You may have noticed last week that the US Federal Reserve is dropping interest rates like crazy to try and avert a real recession.
This may or may not be successful, time will tell.
However, one huge effect of this has been the huge fall in the value of the dollar. This has many effects, the most pernicious being encouraging inflation - but this seems to be what Ben Bernanke, Fed Chairman is looking for to fight the depression.
On the other hand, it has led to a strange set of domestic circumstances in the US. The inflation rate (which is as skewed as the UK's, see Ed's comments in the post preceding this) is at 3% and climbing. Interest rates are at 2.25%. This means putting your money in a bank is likely reduce your wealth. For example, HSBC US is offering one of the best rates - 3.05% pa.

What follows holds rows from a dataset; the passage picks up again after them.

IVERMECTIN
Homo sapiens, DSigDB

Evidence: text mining of abstracts

Genes named with it (8):
- ABCG2 (ATP binding cassette subfamily G member 2 (JR blood group)): PMID 20950350, 20574995, 22079145, 24611483, 22899169, 21821808
- ALB (albumin): PMID 21776593, 23864740, 23572045, 21254932, 22102653, 24800264
- ATP8A2 (ATPase phospholipid transporting 8A2): PMID 20009029, 20451238, 23691275, 21798232, 21895817, 20739479
- CDT1 (chromatin licensing and DNA replication factor 1): PMID 20605686, 20605686, 23062691, 22620695, 22620695, 24533290
- EPGN (epithelial mitogen): PMID 23380250, 21212983, 24290235, 20714749, 22580448, 21763073
- P2RY2 (purinergic receptor P2Y2): PMID 22506590, 22506590, 22219189, 21402096, 20649592, 20649592
- PALLD (palladin, cytoskeletal associated protein): PMID 20220184, 20718901, 22210934, 22250620, 22051621, 23600335
- PRDX2 (peroxiredoxin 2): PMID 21771591, 23518455, 21300828, 24533264, 23384738, 23474412
COLO205
Homo sapiens, Harmonizome dataset CCLE Cell Line Gene Expression Profiles

Set type: cell line
Association: gene-cell line associations by differential expression of gene across cell lines
Measurement: gene expression by microarray

High expression (454):
STYXL2 MTIF3 UBXN10 LOC100507537 ZBTB7C-AS2 BAAT OXGR1 RASSF10 ALG5 UNC5CL MTFR2 OARD1 FLJ38717 MICU2 FBXO9 APOBEC1 SAYSD1 CXCR1 DNAJC3 TST SAP18 MRPL57 PEX7 SPATA13 PRR9
ABHD12B PLA2G2A ASB4 TSPO2 GUCA1B SHF TLCD2 LRCH1 MTRF1 B3GALT5 EPHB2 PDZD9 AAA1 RNF6 PEX39 ARHGAP26 RFK PIWIL1 AACS TMEM62 DNAJC15 NPAP1 BRWD1-AS1 HOXC5 HCN1
BTBD9 TLDC2 WFDC9 MRPS10 PHGR1 PDK3 ERICH4 LRRC36 YBX2 MPST LINC00460 ARHGEF15 PRAP1 FASTKD5 LNX2 BTNL3 ANKRD40CL UBR2 CILK1 FAM3B SOWAHA PRSS3 HBS1L OR1J2 CHST11
ERAP1 CCDC54 CXCR3 BSPRY TOMM6 LOC100134368 AHI1 IFT88 CHAD MIR4500HG ZNF69 DEPDC7 LOC643201 CREG2 PCK1 LRRC66 TBCC MIPEP SMIM2-AS1 LAD1 MRPS31 DIS3 TTC39B DPH6 CLYBL
B3GAT1-DT BYSL MKKS XPO4 DGKQ SLC28A2 S100A5 OR10A3 ASPRV1 AIFM3 PRSS3P2 VN1R2 IFT172 IL20RA MED4 SPATA19 GPX2 IBA57 LUZP4 OR1Q1 USPL1 BTN1A1 ARHGAP27 ZDHHC20 NPHS2
CALHM3 LINC00466 DNAJC9-AS1 MED20 EPB41L4B CDK15 GFRA4 TSC22D1 LOC728084 TTTY5 CYP27A1 SCGB2B2 HSPA5 WDR88 ZBTB7C MVB12B LINC02145 GRM8 GZMH TMEM14A COG3 GPALPP1 KCNK5 TNK2 ZSCAN12P1
HSPA12A GMNC SLC52A2 GCM2 CDADC1 TESMIN SORBS1 TPRXL GLO1 LOC100505841 SPATA31G1 LOC388780 ALDH8A1 FGF3 CCR6 SIMC1 ZNF154 COG6 POMP CRYL1 STPG2 CCL24 SLC46A3 ESD SERPINA4
SOX30 SLC45A3 ARGLU1-DT LYZL4 DLL4 PPIP5K1 FGF19 SPMIP9 NAXD MAP7 SMOC2 TBPL1 UCHL3 CYP3A43 BRME1 MRPL23 UTP14C LOC113230 KLHL3 C5orf63 CYP4F2 C9orf152 FBXL6 TMEM235 TCF7
ERICH6 GPR101 SACK1F SLC52A3 EXOSC8 TRERF1 LRP5L TGM5 GLIS3-AS1 FAXDC2 CACNA1E UGT2B4 ZNF750 SGK2 PLA2G4F MYO15B FOXP4 SURF6 GALK2 TMPRSS2 NTPCR VWA8 GMDS MRRF PPCDC
KREMEN1 TAF9 NUDT15 GJB2 MLXIPL UBAC2 KRTAP4-5 MGST3 ACADS ABHD2 SP5 ST20-AS1 ITPKA SPAG11B TPT1-AS1 UBR4 PROSER1 SLC12A7 NEK3 ATP11A CYP2B6 GPA33 PRSS50 FAM169A INTS6-AS1
LCE2B EPSTI1 TM9SF2 SKA3 APOBEC2 MRPL48 LOC149373 ALS2 TRAF5 ASB16 HDAC4 FEM1C PPP1R1B COX11 EVPL SACK1B WBP4 IZUMO1 RIBC2 LINC00293 MCM3 ZNF700 LCK OR1J4 NDUFAF1
CHIA BCL2L15 CLN5 SUGT1 DEDD2 TLX1 GPR35 ARHGEF10L LINC00543 OIP5 B3GALT5-AS1 GATC CYP17A1 TNS4 ODF4 CDC42BPA LOC285095 GSDMB FERMT1 HGD MGME1 MGC16025 CCDC158 C6orf132 UBR1
SPATA2 SP2 LINC02860 LOC284578 GTF2A2 SUCLA2 N4BP2L2 REEP6 AQP1 DLEU1 NBPF3 ERI2 FCN1 EGFLAM-AS2 NTSR2 CYP4F12 STS LIMK2 C4BPA FGD5 SLC17A1 TRAV8-1 AKR1C4 IL40 PGC
SCML4 ACY3 DEFB132 CFAP74 GTF3C5 NFYA ACTR5 LOC100505664 MRPL50 TAF8 C3orf85 PADI1 MPHOSPH8 USP49 DTX2 SFTPA2 CD46 LACC1 WT1 FEZF2 SRD5A1 UQCRQ NOXO1 ZNF232 TRMO
MUC13 INTS6 NUP58 MANSC1 UEVLD IL1R2 IL26 LOC100286922 COQ8A CD300LB PFKFB2 GALNT9 LOC100506691 CYP2C18 ADAMTS17 FMO5 CCDC87 JAKMIP3 TUBGCP3 RIPK3 DAOA-AS1 SLC5A11 PERP LOC285819 LRP4
COASY POLR1D MAD1L1 FUT6 RBM26-AS1 KNCN CENPS RFC3 WFDC12 BICRAL SERPINA12 CABP5 RRM1 PIBF1 A4GNT PRKCA SCP2D1 SLC5A1 ADA LOC340074 PRCD GZMA PBX4 ATP9B PCNA
UGT2A3 CHMP4B TUBAL3 LOC400099 ARL4C PDIA3 PHF3 CST5 MTNR1A SREBF1 JMJD7 URB1 HNRNPAB HCRTR1 LINC02912 SIPA1L2 RAB20 ZNRF3 CST13P ZNF440 PRSS1 TXLNGY ANO9 LOC100505774 OR8B8
A1CF TTBK1 LINC00051 ERP44 GJB1 DPEP1 ASB17 MAS1L SLC1A5 CTNNBIP1 GOLT1A UMODL1 FASLG GP2 LOC100506379 GNRHR LOC100652931 DRD3 COX20 SLC35D2 PAFAH2 SLC35D3 LOC643355 KRTCAP3 COMMD6
MTMR11 SLC26A9 LOC93432 SPRR1A

Low expression (145):
SOAT1 ADCY3 CLCC1 KCTD6 RGS7BP PNRC1 BEX3 PCDHA10 HMGN3 RNF19A PTOV1 DNMT3B RDX IGLL3P FBXL2 KAT2B MAPK12 BBS2 CCDC121 ZNF639 KLHL5 TAB2 PRDX5 REXO1 MIGA1
LOC100507461 EEA1 MTA1 SEMA4C CFL2 ZNF75A USHBP1 SLC2A6 SS18 CDC50A TUBA1A ZBTB22 CITED2 TBL1X AGK LOC100506470 COL6A6 GINM1 VASN MYBL1 SNAPC1 MEAF6 TMEM64 ZNF319 BICD1
NAMPT KIF5B TCF24 SH3GLB1 CELA2B RALYL SHISA5 RAF1 MAP3K7 CCNY WDR47 E2F3 ZNF579 CDH18 DYNLT2B FLNA SMAD4 WDR48 TPST1 TBC1D19 ASAP1 HACE1 UPK3A PKD2 PHLPP2
LOC401317 MARK3 SPIRE1 LRRC41 NPC1 ABL2 PKN1 GRINA PFN2 RGS10 LOC100507507 SENP6 ZFTRAF1 PIP5K1C NFKBIA FMNL2 PHF13 HSF2 CCM2 UBXN6 GKAP1 SPEG SSBP2 ZNF644 CTDSP2
SPSB4 TEX26 F13B TBC1D22B ZNF331 SGSH FADS1 PKN2 MAP10 TIGD7 USP33 NME4 TBL1Y MARCHF2 IKBIP STX2 CLDND1 LOC100506844 PTGER2 DNAJB4 PIP4K2B C9orf72 GID4 SYNGR3 NR3C1
KIF25 ANGPTL7 CPNE8 GJD4 HLTF AKT1 ZNF134 DCDC1 UBE2G2 OTUD1 PDCD7 PDGFC FBXL4 ARL2BP GOPC FGF17 MXD4 NREP RNF146 PLEKHM2
GO term: organic acid transport
Species: Mus musculus
Database: Gene Ontology annotations
Description: The directed movement of organic acids, any acidic compound containing carbon in covalent linkage, into, out of or within a cell, or between cells, by means of some agent such as a transporter or pore.
Identifier: GO:0015849
Parent terms: is a transport
Child terms with annotated genes: alkanesulfonate transmembrane transport (8); carboxylic acid transport (327)
Aspect: biological process
Further genes annotated only to more specific terms: 326
Evidence codes: IEA electronic annotation; ISO sequence orthology

Genes annotated directly (2):
- Slc16a6 (solute carrier family 16 (monocarboxylic acid transporters), member 6): involved in, IEA
- Fxyd1 (FXYD domain-containing ion transport regulator 1): involved in, ISO
Organism: Sus scrofa
Source: Gene Ontology annotations
Aspect: biological process
Evidence codes: IBA biological aspect of ancestor; IEA electronic annotation; ISS sequence or structural similarity

Genes annotated directly (4):
- BCAR3 (BCAR3 adaptor protein, NSP family member): involved in, IBA
- EDNRA: involved in, IBA; IEA
- EDN1 (endothelin 1): involved in, IEA; ISS
- EDNRB: involved in, ISS; IBA; IEA

Genes annotated directly: involved in, IEA (4):
EDN2 PTK2B CDC42 GNA11

GO term: endothelin receptor signaling pathway
A G protein-coupled receptor signaling pathway initiated by endothelin binding to its receptor on the surface of a target cell, and ending with the regulation of a downstream cellular process, e.g. transcription.
Identifier: GO:0086100
Parent terms: is a G protein-coupled receptor signaling pathway
Organism: Homo sapiens
Source: DisGeNET, all sources
Class: Anatomical Abnormality

Score 0.1 to 0.3 (8):
- BIN1 (bridging integrator 1)
- DNM2 (dynamin 2)
- MYF6 (myogenic factor 6)
- MYH7 (myosin heavy chain 7)
- RYR1 (ryanodine receptor 1)
- GNE (glucosamine (UDP-N-acetyl)-2-epimerase/N-acetylmannosamine kinase)
- BSCL2 (BSCL2 lipid droplet biogenesis associated, seipin)
- MTMR14 (myotubularin related protein 14)

Disease: Abnormality of the foot musculature
UMLS: C4025785
PTPN23
Homo sapiens, miEAA, miRTarBase mature

microRNAs (4):
hsa-let-7b-5p, hsa-miR-142-3p, hsa-miR-148a-3p, hsa-miR-20a-5p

Yikes - this means you have to either spend your money or invest it in something that is going to at least hold its value - no easy thing in the current markets. Certainly holding any savings in cash is a bad idea.
The UK is likely to follow the US in this respect in the near future.The Bank of England is likely to cut rates and inflation is rising - so although we probably won't go into negative territory like the US things will get close. This will make for some risky investment decisions having to be taken by investors - including fund managers who will be forced to reduce their cash pools to generate acceptable returns.
The pound in your pocket is heavily affected by this - perhaps we should all convert our spare cash to Euro's or Renminbi to maintain its value....at least these are safer havens in these interesting times!